The Scholls hope to encourage artists to work with future curators in the presentation of their works, as Singer did with Kelley Walker, whose Schema: Aquafresh plus Crest with Whitening (riot), 2004, based on an iconic photo of a race riot in Birmingham, Alabama, was installed as wallpaper in the foyer. The couple would also like to commission more work for their home, as they did in 2003, when they asked Jim Lambie to make a site-specific work for their spiral staircase. His Zobop Stair is a trippy piece, with colorful vinyl tape outlining a dizzying path up and down. It is still in place, thanks to a few repairs made with tape Lambie provided. Hanging above it on the curving staircase wall is Thomas Hirschhorn’s sparkly sculptural relief Necklace CNN (2002), which mimics rap artists’ bling.

The Scholls appreciate the way each curator puts a new spin on their evolving collection. With each annual rehang, they experience the way the artworks “talk to each other” in a different conversation. One juxtaposition they are currently enjoying is Singer’s pairing of Adam Helms’s fastidiously detailed drawing Portrait as Full Combatant (2004) with a color photograph by Fergus Greer, Leigh Bowery: Session1/Look 2/November1988, which greets visitors in the main hallway.

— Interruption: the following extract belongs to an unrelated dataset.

Column: 41467_2026_74117_MOESM5_ESM.xlsx-c_PEX11B-id
Genes (873): RFPL3, WDSUB1, SOCS6, FBH1, RNF139, CGRRF1, KLHL38, TOPORS, RCBTB1, RING1, BTBD2, FEM1B, CORO7, SIAH1, TRIM41, BTBD1, KCNA7, RNF114, LNX1, DDB1, KCNV2, RNF144B, LRRC14, UBR3, ZFTRAF1, SKP1, NEDD4, ZBTB1, TRIM21, KCTD2, PML, ZNF511, NABP2, ZFPL1, ZSWIM6, RNF169, TRIM15, MEX3A, NUP43, RLF, KLHL11, CBLC, KCTD18, GRWD1, BCL6B, DDA1, DDB2, RAB40C, PLAGL1, PHF1, HLTF, ANAPC10, KCNC4, FBXO30, KBTBD2, ZBTB38, PRAMEF13, NFXL1, KCNS3, SHKBP1, TRIM73, CBLL1, ZBTB39, TRIM37, BAZ2B, FBXO7, RNF212B, MDM2, ZYG11A, PCGF2, KLHL32, ANAPC1, FZR1, TRIM39, ANKRD39, ARIH1, MUL1, HERC3, BTBD10, TRIM54, GAN, MAP3K1, TRPC4AP, FBXL8, LONRF3, ASB15, KLHL21, KLHL36, PHF14, SNRNP40, ATRX, KDM1B, RNF149, FBXO15, UHRF1, MYCBP2, MEX3D, PIAS2, FBXL14, AREL1, KCTD6, ERCC8, MSL2, RFPL4B, FBXL2, SPSB2, KCNC3, HERC1, FBXO47, BRCA1, AFF4, PCGF5, ZBTB7C, TRIM47, NACC2, RNF14, ZBTB7A, KCNG2, KDM7A, KBTBD3, TRIM55, ASB18, ASB6, MARCHF4, ZMIZ1, RNF38, RNF11, WDR5, RCHY1, FANCL, BAZ1B, RNF133, PRAMEF17, NSD2, UBR5, MARCHF5, UBR4, SH3RF3, VPS41, KLHL3, RNF43, TRAF7, RNF5, RNF144A, MDM4, SMU1, ELOA, TRIM49C, UBOX5, ZNF341, TRIM59, FBXW10, RC3H1, RMND5A, TRIM43, KLHDC3, SPSB1, LRRC58, LRRC28, ZXDC, PRAMEF20, MKRN2, DCAF17, MTMR8, MGRN1, SPSB4, CBLL2, MAEA, FBXO24, TRIML2, RNF10, ANAPC5, PRAMEF8, ZBTB17, KDM5C, FBXO9, TRIM45, GMCL1, KBTBD11, PRAMEF2, ASB1, RNF217, ZBTB42, TRIM2, RNF152, MTF2, RBBP6, PCMTD2, TRIM33, RACK1, PRAMEF7, FBXO21, TRAIP, RNF216, CUL1, IRF2BP2, RNF122, BRWD1, KEAP1, KCTD19, DCST1, TRIM35, ELOB, KLHL7, KLHL14, CIAO1, TRIM32, FBXO48, RAD18, RNF17, KCNRG, KLHL13, ECT2L, KLHL15, DPF2, PLAG1, PRAMEF19, KCNA4, ANAPC11, RNF135, ZNRF1, PDZRN3, KCNF1, AHR, MARCHF11, TRIM62, KCNG1, ZNF521, NEDD4L, PRAMEF10, MIB2, MID2, FEM1A, KLHL1, RNF6, KLHL26, RNF166, KCNV1, ZMIZ2, MARCHF6, RBX1, MARCHF2, ANKIB1, KLHL5, TRAF5, TRIM52, KLHL17, DTL, DCAF1, ARNT, RNF183, TRIM6-TRIM34, KLHL22, WDR59, FBXL20, FBXW11, RNF31, ZBTB26, SMURF1, RNF39, LTN1, KCTD3, TBL1XR1, SOCS2, TRIM49, LGALS3BP, FBXO11, TRIM17, KCNA5, RNF187, ZBTB8B, DCAF10, RNF222, KCTD4, GLMN, SOCS1, BTBD18, ZBTB16, KLHL30, ZBTB43, AMFR, DCAF7, RNF186, TRIM36, HERC4, ZBTB40, NACC1, GZF1, BTBD16, KCTD8, PRAMEF15, KCNA6, RNF213, PIAS4, MARCHF9, ZNF598, KCTD5, NFX1, TRIM40, NSD3, FBXL17, HIC1, CUL9, BACH2, RNF4, FBXO4, KLHL20, KBTBD12, PRAMEF25, PHF21B, KCTD15, ZBTB25, ZER1, PIAS3, PHF20, HOXB4, NSD1, HECTD1, FBXL12, FBXO34, NSMCE2, PHF5A, ZBTB4, IBTK, PHF2, TRIM23, RNF180, ZNRF3, ZBTB18, KCTD9, FBXO17, PYCARD, KCTD10, FBXO39, TRIM64, DCAF15, RNF220, TLE2, MED8, ABTB3, ATG16L1, ZBTB22, PRAMEF12, LITAF, KCND2, FBXL3, FBXO38, RNF126, ASB10, SYTL4, KLHL33, SKP2, MYLIP, RNF20, TRIM68, ASB16, KCNS2, NOSIP, MKRN3, FBXL16, NEURL3, UHRF2, ASB5, UBR7, KCTD14, RSPRY1, ZBTB14, BIRC2, PATZ1, ZNRF2, KCNA1, RNF103, WSB2, ARMC5, BAZ1A, PDZRN4, PHF6, BCL6, PCGF1, ZBTB21, PCGF6, ZBTB5, UBE3B, KLHL27, RICTOR, TRIM65, TRAF3, KCNB1, KLHL40, PHF20L1, KBTBD4, RNF223, RNF170, MEX3C, JADE2, BFAR, LZTR1, FBXO22, FBXO41, BRAP, WDR5B, DTX1, BTBD8, FEM1C, TMF1, VPS8, ASB4, TBL1X, RNF112, TRIM34, TRIM31, SOCS4, TRIM58, CDC23, TRIM64C, LONRF1, PPARA, ASB17, PAFAH1B1, UBE4A, TRIM42, WDR53, PHF23, RNF111, KCTD20, FBXO5, NEURL2, CUL4A, DPF1, TNFAIP1, DCAF4, GTF2H2, RNF19A, TRIM8, PJA2, PHF7, RHOBTB3, KLHL12, TRIM5, FBXO16, KCNB2, KMT2D, CUL2, RNF224, RFPL4A, NEURL1B, RNF113A, DCAF6, CCIN, RNF130, PRAMEF26, TRIM9, CDC27, METAP2, RNF32, TRIM11, RLIM, CBX4, BIRC7, UBE3A, KCTD17, ARK2C, RAG1, CUL4B, RNF123, ZBTB6, FBXL18, BTBD3, TRIM27, TRIM48, SKIC8, POC1B, RNF168, KCTD12, UBE4B, PRAMEF11, BTBD19, FBXO32, KCTD13, HECW1, LNX2, CBL, ZBTB49, ZBTB32, DCAF12, PRAMEF14, KLHL31, FBXL22, RNF157, DCAF8, VHL, TRIM77, UBE3C, ASB2, KLHL8, DCAF11, RNF25, RNF181, KCTD16, KCTD1, FBXW8, KBTBD13, RMND5B, WDR82, CUL7, PHF19, RNF207, KLHL9, CUL3, LRSAM1, UBE3D, HERC5, KDM4B, FBXO25, ZC3HC1, CUL5, KLHL42, LONRF2, INTS12, DTX2, PIAS1, KCTD11, CISH, FBXW9, TRIM63, PRAMEF22, RNF138, KDM2B, HERC2, PCMTD1, MKRN1, TRIM60, ZMYND11, KCNA2, HACE1, FBXO6, IHO1, TOP2B, RAB40A, TRIM49B, FBXW2, DTX4, OBI1, KLHL29, ZSWIM8, HIC2, MARCHF1, KCND3, KCNG4, FBXL7, HECTD4, IVNS1ABP, FBXO44, TRIM64B, FBXO3, PRAMEF18, ZYG11B, TRAF3IP2, RFFL, ZBTB8A, RNF146, CHFR, PEX10, FBXL15, FBXL6, TRAF4, WWP1, RNF141, TRIML1, TRIM72, ASB12, RNF185, FBXO43, PRKN, BMI1, TLE3, KBTBD7, RNF2, ZNF280B, TRIM50, FBXO2, ANAPC2, TRIM6, HUWE1, RNF115, RFPL2, FBXO45, RHOBTB1, FBXW12, CRBN, PHF10, UNK, KCND1, KMT2B, ZBTB46, PPIL2, ANAPC13, BIRC3, PELI2, RNF145, KCNS1, KDM5B, TRIM25, KLHL4, TRIM49D1, TRIM3, BTBD7, PRAME, BTBD9, AIRE, PHF3, SCAF11, RC3H2, RNF182, RBBP4, TRIM69, PELI1, BAZ2A, KCNA3, ZBTB3, TRIM13, XIAP, RBBP5, KLHDC2, MARCHF8, ANKRD9, DCAF16, RFPL1, RNF41, ZBTB48, KCNC2, KBTBD8, ANAPC4, EED, CDC16, KDM2A, MARCHF7, APPBP2, LRRC42, TRIM24, DPF3, AVP, IRF2BP1, TRIM26, ZBTB44, PHRF1, KBTBD6, RBCK1, ABTB1, WDR12, ASB7, KCTD21, FBXO36, PHF12, SOCS3, ZFYVE19, RNF26, KDM5D, KLHL35, ENC1, SHPRH, KLHL10, LRR1, TRIM71, FBXO10, ZBTB35, SYVN1, KLHDC10, SIAH2, TRIM56, FBXO33, TRIM29, IKZF1, RNF19B, RNF212, RNF24, GNB2, ZBTB45, MID1, FBXO40, SLX4, PCGF3, FBXW4, JADE1, PHF8, RNF40, TRIM67, PJA1, DTX3L, NHLRC1, ANKFY1, NABP1, COP1, ZSWIM5, BTBD17, KATNB1, TRIM7, RNF225, BECN1, CBLB, FBXW7, ITCH, TRIM43B, BARD1, RNF121, ASB13, TRIM10, PEX2, FBXO27, ZNRF4, PEX12, ZBTB12, KAT6A, TULP4, ABTB2, FBXL13, FBXO46, BTRC, HECW2, DCAF13, CHD4, G2E3, TRIM46, RNFT1, RNF150, ZBTB20, WDR24, WDR76, ASB3, FBXO8, FBXW5, CCNF, VPS11, ZBTB41, KLHL6, CHD5, PHF21A, MECOM, SPOP, NEURL1, RNF148, KMT2C, RNF44, RNF13, FBXL4, ZSWIM2, PWP1, RNF128, ZBTB24, KCTD7, SOCS7, RNF151, KCNA10, ZBTB47, KLHL25, ASB14, PRAMEF1, ASB9, TRIM4, TRIM28, ZBTB34, KCNC1, AMBRA1, GPR75-ASB3, CCNB1IP1, FBXL19, SH3RF1, RNF214, ELOC, PELI3, KLHL2, FBXO42, RNF113B, HERC6, RFWD3, ZBTB37, DCAF5, CDCA3, ANAPC7, UNKL, KAT6B, PRPF19, PAAF1, ASB8, CDC26, ZBTB10, WWP2, KLHL41, ZNF280A, RAB40AL, RNF8, BACH1, TRIP12, KLHL34, TRIM74, PHF11, RBBP7, ZBTB33, MIB1, HECTD2, WDR26, SOCS5, RNF34, WDTC1, HECTD3, MYNN, FBXO28, ZBTB2, PHF13, RAPSN, DZIP3, RNF175, TRIM51, TRIM44, TMEM129, JADE3, UBR1, TRIM61, RCBTB2, RAB40B, SMURF2, LRRC41, SPSB3, KLHL24, ZBTB11, RNFT2, DET1, RNF167, CNOT4, RFPL4AL1, TTC3, RNF7, CORO6, ELOA2, WSB1, KCNG3, RHOBTB2, DEF8, TRAF6, PHIP, STUB1, MNAT1, VPS18, UBR2, RNF125, SIAH3, TRAF2, PRAMEF5, SH3RF2, KLHL18, RNF215, NSMCE1, DTX3, FBXL5, KLHL28, FBXO31, SYNGAP1, CDC20, TRIM14, BTBD6, TRIM22, SPOPL, MEX3B, ZBTB9, ZBTB7B, TRIM38, RNF208, TLE1, KLHL23, NLE1, ARIH2, ASB11, OSTM1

Both are portraits of figures whose identity is ambiguous. The soldier brandishing a weapon in Helms’s drawing seems to be wearing a buffalo- head mask. “I like the drawing technique a lot,” says Debra. “The image is really bizarre to me. You don’t know if it’s a mask; you don’t know if it’s half man, half animal.” The portrait of Bowery, the late British fashion designer and drag queen, is equally flamboyant. “Leigh has a lot of cleavage,” says Dennis. “He looks like a woman—or like a man trying to look like a woman.” This pairing, Dennis adds, is a “perfect example of what the curators do that we would not.

“What are you looking at?” Dennis says of the Helms. “You automatically think that might be a guy because it’s a soldier, but you really don’t know.” Of the Bowery photo, he says, “You think automatically that might be a woman because of the cleavage, but you don’t know. These are things that we would never see. We try to see them, but I don’t know that we are successful.”